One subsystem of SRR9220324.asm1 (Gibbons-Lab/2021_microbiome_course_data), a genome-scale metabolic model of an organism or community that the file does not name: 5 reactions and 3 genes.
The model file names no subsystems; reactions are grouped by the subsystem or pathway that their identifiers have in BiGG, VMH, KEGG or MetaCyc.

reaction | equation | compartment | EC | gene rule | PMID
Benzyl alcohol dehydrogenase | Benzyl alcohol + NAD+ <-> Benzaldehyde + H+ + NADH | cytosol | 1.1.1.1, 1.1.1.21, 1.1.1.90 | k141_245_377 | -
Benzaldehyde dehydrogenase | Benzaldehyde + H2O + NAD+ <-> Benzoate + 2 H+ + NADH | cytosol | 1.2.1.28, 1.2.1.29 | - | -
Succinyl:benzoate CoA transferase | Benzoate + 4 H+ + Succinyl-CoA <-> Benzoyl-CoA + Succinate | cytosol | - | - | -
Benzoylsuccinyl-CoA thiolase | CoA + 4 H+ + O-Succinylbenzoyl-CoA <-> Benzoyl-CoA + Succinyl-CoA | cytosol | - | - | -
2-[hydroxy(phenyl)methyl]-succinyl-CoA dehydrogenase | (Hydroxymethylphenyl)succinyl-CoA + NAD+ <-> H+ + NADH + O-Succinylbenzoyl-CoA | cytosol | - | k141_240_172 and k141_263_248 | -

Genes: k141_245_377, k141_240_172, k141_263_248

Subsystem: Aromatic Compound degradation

...

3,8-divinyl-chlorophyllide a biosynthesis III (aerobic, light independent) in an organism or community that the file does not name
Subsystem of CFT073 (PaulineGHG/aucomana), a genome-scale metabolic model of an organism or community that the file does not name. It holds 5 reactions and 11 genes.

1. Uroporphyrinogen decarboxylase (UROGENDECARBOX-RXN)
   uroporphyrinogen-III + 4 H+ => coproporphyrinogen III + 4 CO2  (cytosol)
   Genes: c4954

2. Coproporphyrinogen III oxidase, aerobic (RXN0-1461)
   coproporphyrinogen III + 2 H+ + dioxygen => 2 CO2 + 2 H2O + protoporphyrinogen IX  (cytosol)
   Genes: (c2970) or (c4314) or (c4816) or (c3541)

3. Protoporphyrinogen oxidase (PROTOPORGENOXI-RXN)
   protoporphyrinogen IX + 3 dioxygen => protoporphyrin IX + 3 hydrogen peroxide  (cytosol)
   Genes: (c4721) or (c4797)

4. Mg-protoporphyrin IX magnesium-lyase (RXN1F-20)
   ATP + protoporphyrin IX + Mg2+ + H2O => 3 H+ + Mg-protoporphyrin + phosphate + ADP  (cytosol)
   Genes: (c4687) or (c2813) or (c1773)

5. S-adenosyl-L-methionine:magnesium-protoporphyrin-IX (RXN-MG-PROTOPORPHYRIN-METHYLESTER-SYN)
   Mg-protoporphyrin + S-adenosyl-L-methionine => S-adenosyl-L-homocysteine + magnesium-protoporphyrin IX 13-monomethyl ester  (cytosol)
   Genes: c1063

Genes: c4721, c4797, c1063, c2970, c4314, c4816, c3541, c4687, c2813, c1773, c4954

...

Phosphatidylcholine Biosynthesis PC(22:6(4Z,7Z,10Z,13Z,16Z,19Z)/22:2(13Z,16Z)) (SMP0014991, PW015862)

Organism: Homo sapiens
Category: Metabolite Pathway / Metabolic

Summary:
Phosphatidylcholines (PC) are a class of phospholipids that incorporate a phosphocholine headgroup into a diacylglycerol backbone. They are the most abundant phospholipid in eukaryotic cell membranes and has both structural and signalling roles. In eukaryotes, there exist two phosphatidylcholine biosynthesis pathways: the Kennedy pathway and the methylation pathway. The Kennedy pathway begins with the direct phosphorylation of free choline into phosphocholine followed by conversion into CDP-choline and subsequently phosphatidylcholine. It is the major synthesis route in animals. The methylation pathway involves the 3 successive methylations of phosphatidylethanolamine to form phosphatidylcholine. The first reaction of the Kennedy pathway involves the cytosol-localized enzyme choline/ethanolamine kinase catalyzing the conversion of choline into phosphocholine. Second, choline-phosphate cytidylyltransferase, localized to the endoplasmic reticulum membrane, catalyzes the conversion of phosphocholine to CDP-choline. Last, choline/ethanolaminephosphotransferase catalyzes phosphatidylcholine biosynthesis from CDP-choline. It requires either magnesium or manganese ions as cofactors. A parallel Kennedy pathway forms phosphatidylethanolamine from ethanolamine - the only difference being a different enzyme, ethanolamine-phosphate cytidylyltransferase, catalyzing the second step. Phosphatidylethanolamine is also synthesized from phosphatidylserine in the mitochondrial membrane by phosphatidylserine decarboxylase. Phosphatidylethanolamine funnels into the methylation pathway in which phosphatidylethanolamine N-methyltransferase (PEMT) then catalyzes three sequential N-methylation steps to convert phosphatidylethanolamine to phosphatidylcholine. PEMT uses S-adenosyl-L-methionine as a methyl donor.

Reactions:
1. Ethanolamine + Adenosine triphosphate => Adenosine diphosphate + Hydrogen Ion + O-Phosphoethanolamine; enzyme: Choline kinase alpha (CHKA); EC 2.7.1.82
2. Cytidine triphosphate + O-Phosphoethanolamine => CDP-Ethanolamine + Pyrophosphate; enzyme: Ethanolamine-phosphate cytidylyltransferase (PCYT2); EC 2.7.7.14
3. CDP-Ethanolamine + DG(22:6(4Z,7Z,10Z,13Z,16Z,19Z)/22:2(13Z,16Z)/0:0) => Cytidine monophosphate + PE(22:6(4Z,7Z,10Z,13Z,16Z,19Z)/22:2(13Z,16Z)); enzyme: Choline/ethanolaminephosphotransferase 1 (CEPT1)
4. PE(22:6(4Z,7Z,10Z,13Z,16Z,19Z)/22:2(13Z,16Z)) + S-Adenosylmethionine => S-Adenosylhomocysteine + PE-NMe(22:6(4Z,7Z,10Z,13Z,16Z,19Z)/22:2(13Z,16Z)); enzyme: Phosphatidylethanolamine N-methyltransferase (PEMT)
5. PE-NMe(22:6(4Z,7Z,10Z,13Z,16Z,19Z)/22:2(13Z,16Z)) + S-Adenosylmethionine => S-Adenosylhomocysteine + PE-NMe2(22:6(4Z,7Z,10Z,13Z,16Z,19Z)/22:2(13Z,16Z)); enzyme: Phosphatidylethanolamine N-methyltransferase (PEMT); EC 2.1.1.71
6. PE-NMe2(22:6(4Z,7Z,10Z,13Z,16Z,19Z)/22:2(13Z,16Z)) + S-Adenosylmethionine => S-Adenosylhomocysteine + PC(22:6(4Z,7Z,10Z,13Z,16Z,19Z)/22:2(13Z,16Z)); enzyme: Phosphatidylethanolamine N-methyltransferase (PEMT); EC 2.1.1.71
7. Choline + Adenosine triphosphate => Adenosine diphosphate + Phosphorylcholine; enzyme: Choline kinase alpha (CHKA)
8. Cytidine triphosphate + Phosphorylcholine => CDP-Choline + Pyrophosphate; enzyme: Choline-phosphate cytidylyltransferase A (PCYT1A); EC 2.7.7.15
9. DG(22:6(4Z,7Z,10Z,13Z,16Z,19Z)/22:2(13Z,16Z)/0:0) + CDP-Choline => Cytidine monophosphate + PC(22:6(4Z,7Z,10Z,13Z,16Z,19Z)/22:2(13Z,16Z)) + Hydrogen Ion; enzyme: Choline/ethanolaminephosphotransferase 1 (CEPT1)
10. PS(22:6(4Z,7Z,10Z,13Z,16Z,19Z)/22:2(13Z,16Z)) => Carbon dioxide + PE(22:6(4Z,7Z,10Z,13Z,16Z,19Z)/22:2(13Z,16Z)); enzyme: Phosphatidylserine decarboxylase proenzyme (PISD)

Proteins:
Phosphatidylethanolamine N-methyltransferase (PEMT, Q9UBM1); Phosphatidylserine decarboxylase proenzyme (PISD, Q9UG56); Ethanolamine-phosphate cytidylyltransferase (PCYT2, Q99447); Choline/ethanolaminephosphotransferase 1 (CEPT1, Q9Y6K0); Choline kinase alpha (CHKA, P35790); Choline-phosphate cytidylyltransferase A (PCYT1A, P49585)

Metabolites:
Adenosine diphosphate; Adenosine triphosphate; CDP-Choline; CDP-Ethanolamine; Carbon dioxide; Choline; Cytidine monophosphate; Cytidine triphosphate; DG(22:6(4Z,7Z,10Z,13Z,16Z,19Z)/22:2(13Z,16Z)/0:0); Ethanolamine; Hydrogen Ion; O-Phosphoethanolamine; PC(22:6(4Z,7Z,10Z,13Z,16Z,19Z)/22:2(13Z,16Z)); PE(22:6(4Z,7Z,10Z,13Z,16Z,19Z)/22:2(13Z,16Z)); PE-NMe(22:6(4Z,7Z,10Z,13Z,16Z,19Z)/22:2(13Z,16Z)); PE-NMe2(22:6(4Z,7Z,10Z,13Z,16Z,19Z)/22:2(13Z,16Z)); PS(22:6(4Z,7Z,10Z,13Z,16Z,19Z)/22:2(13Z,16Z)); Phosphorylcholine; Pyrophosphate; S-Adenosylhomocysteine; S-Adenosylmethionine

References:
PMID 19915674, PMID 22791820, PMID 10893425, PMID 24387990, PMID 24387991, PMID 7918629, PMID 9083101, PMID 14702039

▸ **YOUR INSTRUCTIONS**:
Look through the material above and print exactly the lines from the one containing "One subsystem of" to the one containing "reaction | equation", both included, and nothing more.

▸ **RESULT BELOW**:
One subsystem of SRR9220324.asm1 (Gibbons-Lab/2021_microbiome_course_data), a genome-scale metabolic model of an organism or community that the file does not name: 5 reactions and 3 genes.
The model file names no subsystems; reactions are grouped by the subsystem or pathway that their identifiers have in BiGG, VMH, KEGG or MetaCyc.

reaction | equation | compartment | EC | gene rule | PMID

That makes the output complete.